Work order: Pull out each line of the data that includes the word "fumarate".
----------------------------------------
14. IMP:L-aspartate ligase (GDP-forming), EC 6.3.4.4
   H(+) + IMP(2-) + L-aspartate(1-) + GTP <=> 2 H(+) + GDP(2-) + N(6)-(1,2-dicarboxylatoethyl)-AMP(4-) + phosphate  (intracellular)
   Genes: ICDCCJ_1425
   KEGG R01135

15. N6-(1,2-dicarboxyethyl)AMP AMP-lyase (fumarate-forming), EC 4.3.2.2
   AMP + fumarate(2-) <=> N(6)-(1,2-dicarboxylatoethyl)-AMP(4-)  (intracellular)
   Genes: ICDCCJ_1327 or ICDCCJ_19
   KEGG R01083

16. ATP:GMP phosphotransferase, EC 2.7.4.8
   H(+) + GMP(3-) + ATP <=> GDP(2-) + ADP  (intracellular)
   Genes: ICDCCJ_1128
   KEGG R00332

17. polyribonucleotide:phosphate guanylyltransferase, EC 2.7.7.8
   A 3'-phosphopolynucleotide + phosphate <=> GDP(2-) + A 3'-phosphopolynucleotide  (intracellular)
   Genes: ICDCCJ_1201
   KEGG R00439

18. polyribonucleotide:phosphate adenylyltransferase, EC 2.7.7.8
   A 3'-phosphopolynucleotide + phosphate <=> A 3'-phosphopolynucleotide + ADP  (intracellular)
   Genes: ICDCCJ_1201
   KEGG R00437

19. ATP:polynucleotide adenylyltransferase, EC 2.7.7.19, 2.7.7.48, 2.7.7.6
   ATP + A 3'-phosphopolynucleotide <=> diphosphate(3-) + A 3'-phosphopolynucleotide  (intracellular)
   Genes: ICDCCJ_1507 or ICDCCJ_441 or ICDCCJ_442
   KEGG R00435

20. GTP:RNA guanylyltransferase (DNA-directed), EC 2.7.7.48, 2.7.7.6
   A 3'-phosphopolynucleotide + GTP <=> diphosphate(3-) + A 3'-phosphopolynucleotide  (intracellular)
   Genes: ICDCCJ_1507 or ICDCCJ_441 or ICDCCJ_442
   KEGG R00441

21. Deoxyadenosine 5'-triphosphate:DNA deoxynucleotidyltransferase (DNA-directed), EC 2.7.7.7
   diphosphate(3-) + DNA <=> dATP + DNA  (intracellular)
   Genes: ICDCCJ_02 or ICDCCJ_1114 or ICDCCJ_309 or ICDCCJ_413 or ICDCCJ_532 or ICDCCJ_576 or ICDCCJ_652
   KEGG R00375

22. ATP:dADP phosphotransferase, EC 2.7.4.6
   ATP + dADP <=> dATP + ADP  (intracellular)
   Genes: ICDCCJ_304 or ICDCCJ_359
   KEGG R01137

23. dATP:pyruvate 2-O-phosphotransferase, EC 2.7.1.40
   pyruvate + dATP <=> H(+) + dADP + phosphoenolpyruvate  (intracellular)
   Genes: ICDCCJ_359 or ICDCCJ_304
   KEGG R01138

24. 2'-Deoxyadenosine 5'-diphosphate:oxidized-thioredoxin 2'-oxidoreductase, EC 1.17.4.1
   thioredoxin + ADP <=> thioredoxin disulfide + H2O + dADP  (intracellular)
   Genes: ICDCCJ_20 or ICDCCJ_215
   KEGG R02017

25. ATP:dAMP phosphotransferase, EC 2.7.4.11, 2.7.4.3
   dADP + ADP <=> ATP + dAMP  (intracellular)
   Genes: ICDCCJ_585
   KEGG R01547

26. 2'-Deoxyadenosine 5'-monophosphate phosphohydrolase, EC 3.1.3.5
   H2O + dAMP <=> 2'-deoxyadenosine + phosphate  (intracellular)
   Genes: ICDCCJ_268
   KEGG R02088

27. ATP:deoxyadenosine 5'-phosphotransferase, EC 2.7.1.74, 2.7.1.76
   H(+) + dAMP + ADP <=> ATP + 2'-deoxyadenosine  (intracellular)
   Genes: ICDCCJ_268
   KEGG R02089

28. dGTP:pyruvate 2-O-phosphotransferase, EC 2.7.1.40
   pyruvate + dGTP(3-) <=> H(+) + dGDP + phosphoenolpyruvate  (intracellular)
   Genes: ICDCCJ_359 or ICDCCJ_304
   KEGG R01858

29. ATP:dGDP phosphotransferase, EC 2.7.4.6
   H(+) + ATP + dGDP <=> dGTP(3-) + ADP  (intracellular)
   Genes: ICDCCJ_304 or ICDCCJ_359
   KEGG R01857

30. Deoxyguanosine 5'-triphosphate:DNA deoxynucleotidyltransferase (DNA-directed), EC 2.7.7.7
   diphosphate(3-) + DNA <=> dGTP(3-) + DNA  (intracellular)
   Genes: ICDCCJ_02 or ICDCCJ_1114 or ICDCCJ_309 or ICDCCJ_413 or ICDCCJ_532 or ICDCCJ_576 or ICDCCJ_652
   KEGG R00376

31. AMP:diphosphate phospho-D-ribosyltransferase, EC 2.4.2.7, 2.4.2.8
   adenine + 5-phosphoribosyl diphosphate <=> diphosphate(3-) + AMP  (intracellular)
   Genes: ICDCCJ_879
   KEGG R00190

32. ATP:sulfate adenylyltransferase, EC 2.7.7.4
   H(+) + ATP + sulfate <=> diphosphate(3-) + adenosine 5'-phosphosulfate  (intracellular)
   Genes: ICDCCJ_1349 or ICDCCJ_1521
   KEGG R00529

33. ATP:adenylylsulfate 3'-phosphotransferase, EC 2.7.1.25
   H(+) + 3'-phosphoadenosine-5'-phosphosulfate + ADP <=> adenosine 5'-phosphosulfate + ATP  (intracellular)
   Genes: ICDCCJ_1350 or ICDCCJ_1589
   KEGG R00509

34. Inosine 5'-triphosphate pyrophosphohydrolase, EC 3.6.1.-, 3.6.1.19, 3.6.1.8
   H2O + ITP(3-) <=> H(+) + diphosphate(3-) + IMP(2-)  (intracellular)
   Genes: ICDCCJ_1310
   KEGG R00720

35. Inosine 5'-monophosphate phosphohydrolase, EC 3.1.3.1, 3.1.3.31, 3.1.3.5
   inosine + phosphate <=> IMP(2-) + H2O  (intracellular)
   Genes: ICDCCJ_268
   KEGG R01126

36. IMP 1,2-hydrolase (decyclizing), EC 2.1.2.3, 3.5.4.10
   IMP(2-) + H2O <=> 5-formamido-1-(5-phospho-D-ribosyl)imidazole-4-carboxamide(2-)  (intracellular)
   Genes: ICDCCJ_918
   KEGG R01127

37. 10-Formyltetrahydrofolate:5'-phosphoribosyl-5-amino-4-imidazolecarboxamide formyltransferase, EC 2.1.2.3
   10-formyltetrahydrofolate(2-) + 5-amino-1-(5-phospho-D-ribosyl)imidazole-4-carboxamide(2-) <=> 5-formamido-1-(5-phospho-D-ribosyl)imidazole-4-carboxamide(2-) + (6S)-5,6,7,8-tetrahydrofolate  (intracellular)
   Genes: ICDCCJ_918 or ICDCCJ_180
   KEGG R04560

38. 5-formaminoimidazole-4-carboxamide-1-beta-D-ribofuranosyl 5'-monophosphate synthetase, EC 6.3.4.-
   ATP + 5-amino-1-(5-phospho-D-ribosyl)imidazole-4-carboxamide(2-) + formate <=> 5-formamido-1-(5-phospho-D-ribosyl)imidazole-4-carboxamide(2-) + ADP + phosphate  (intracellular)
   Genes: ICDCCJ_918
   KEGG R06975

39. 10-Formyltetrahydrofolate:5'-phosphoribosylglycinamide formyltransferase, EC 2.1.2.2
   H(+) + N(2)-formyl-N(1)-(5-phospho-D-ribosyl)glycinamide(2-) + (6S)-5,6,7,8-tetrahydrofolate <=> 10-formyltetrahydrofolate(2-) + N(1)-(5-phospho-D-ribosyl)glycinamide(1-)  (intracellular)
   Genes: ICDCCJ_180 or ICDCCJ_918
   KEGG R04325

40. 5-Phospho-D-ribosylamine:glycine ligase (ADP-forming), EC 6.3.4.13
   H(+) + N(1)-(5-phospho-D-ribosyl)glycinamide(1-) + ADP + phosphate <=> glycine + ATP + 5-phosphonato-D-ribosylaminium(1-)  (intracellular)
   Genes: ICDCCJ_1198
   KEGG R04144

41. GTP diphosphohydrolase (diphosphate-forming), EC 3.5.4.25, 3.6.1.19, 3.6.1.55, 3.6.1.8, 3.6.1.9
   H2O + GTP <=> H(+) + diphosphate(3-) + GMP(3-)  (intracellular)
   Genes: ICDCCJ_1310
   KEGG R00426

42. Guanosine 5'-monophosphate phosphohydrolase, EC 3.1.3.1, 3.1.3.2, 3.1.3.25, 3.1.3.31, 3.1.3.5, 3.1.3.6, 3.6.1.11
   guanosine + phosphate <=> GMP(3-) + H2O  (intracellular)
   Genes: ICDCCJ_268
   KEGG R01227

43. GMP:diphosphate 5-phospho-alpha-D-ribosyltransferase, EC 2.4.2.22, 2.4.2.7, 2.4.2.8
   guanine + 5-phosphoribosyl diphosphate <=> diphosphate(3-) + GMP(3-)  (intracellular)
   Genes: ICDCCJ_1306 or ICDCCJ_879
   KEGG R01229

44. XTP pyrophosphohydrolase, EC 3.6.1.-, 3.6.1.19
   H(+) + diphosphate(3-) + 5'-xanthylate(2-) <=> XTP(3-) + H2O  (intracellular)
   Genes: ICDCCJ_1310
   KEGG R02720

45. XMP:pyrophosphate phosphoribosyltransferase, EC 2.4.2.22, 2.4.2.8
   9H-xanthine + 5-phosphoribosyl diphosphate <=> diphosphate(3-) + 5'-xanthylate(2-)  (intracellular)
   Genes: ICDCCJ_1306
   KEGG R02142

46. 2'-Deoxyinosine-5'-triphosphate pyrophosphohydrolase, EC 3.6.1.-, 3.6.1.19
   dITP + H2O <=> H(+) + diphosphate(3-) + dIMP  (intracellular)
   Genes: ICDCCJ_1310
   KEGG R03531

47. 1-(5'-Phosphoribosyl)-5-amino-4-imidazolecarboxamide:pyrophosphate phosphoribosyltransferase, EC 2.4.2.7
   5-phosphoribosyl diphosphate + 5-amino-4-imidazolecarboxyamide <=> diphosphate(3-) + 5-amino-1-(5-phospho-D-ribosyl)imidazole-4-carboxamide(2-)  (intracellular)
   Genes: ICDCCJ_879
   KEGG R04378

48. 1-(5'-Phosphoribosyl)-5-amino-4-(N-succinocarboxamide)-imidazole AMP-lyase, EC 4.3.2.2
   (2S)-2-[5-amino-1-(5-O-phosphonato-beta-D-ribosyl)imidazole-4-carboxamido]succinate <=> 5-amino-1-(5-phospho-D-ribosyl)imidazole-4-carboxamide(2-) + fumarate(2-)  (intracellular)
   Genes: ICDCCJ_1327 or ICDCCJ_19
   KEGG R04559

49. Xanthosine 5'-phosphate phosphohydrolase, EC 3.1.3.5
   H2O + 5'-xanthylate(2-) <=> xanthosine + phosphate  (intracellular)
   Genes: ICDCCJ_268
   KEGG R02719

50. ATP:GDP phosphotransferase, EC 2.7.4.6, 2.7.4.8
   H(+) + GTP + ADP <=> ATP + GDP(2-)  (intracellular)
   Genes: ICDCCJ_304 or ICDCCJ_359
   KEGG R00330

51. ATP:D-ribose-5-phosphate diphosphotransferase, EC 2.7.6.1
   H(+) + AMP + 5-phosphoribosyl diphosphate <=> ATP + D-ribose 5-phosphate  (intracellular)
   Genes: ICDCCJ_870
   KEGG R01049

52. D-Ribose 1,5-phosphomutase, EC 5.4.2.2, 5.4.2.7
   alpha-D-ribose 1-phosphate(2-) <=> D-ribose 5-phosphate  (intracellular)
   Genes: ICDCCJ_1338
   KEGG R01057

53. 1-(5-Phosphoribosyl)-5-amino-4-carboxyimidazole:L-aspartate ligase (ADP-forming), EC 6.3.2.6
   H(+) + (2S)-2-[5-amino-1-(5-O-phosphonato-beta-D-ribosyl)imidazole-4-carboxamido]succinate + ADP + phosphate <=> ATP + L-aspartate(1-) + 5-amino-1-(5-phosphonato-D-ribosyl)imidazole-4-carboxylate  (intracellular)
   Genes: ICDCCJ_462
   KEGG R04591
----------------------------------------
Answer to this problem:
15. N6-(1,2-dicarboxyethyl)AMP AMP-lyase (fumarate-forming), EC 4.3.2.2
   AMP + fumarate(2-) <=> N(6)-(1,2-dicarboxylatoethyl)-AMP(4-)  (intracellular)
   (2S)-2-[5-amino-1-(5-O-phosphonato-beta-D-ribosyl)imidazole-4-carboxamido]succinate <=> 5-amino-1-(5-phospho-D-ribosyl)imidazole-4-carboxamide(2-) + fumarate(2-)  (intracellular)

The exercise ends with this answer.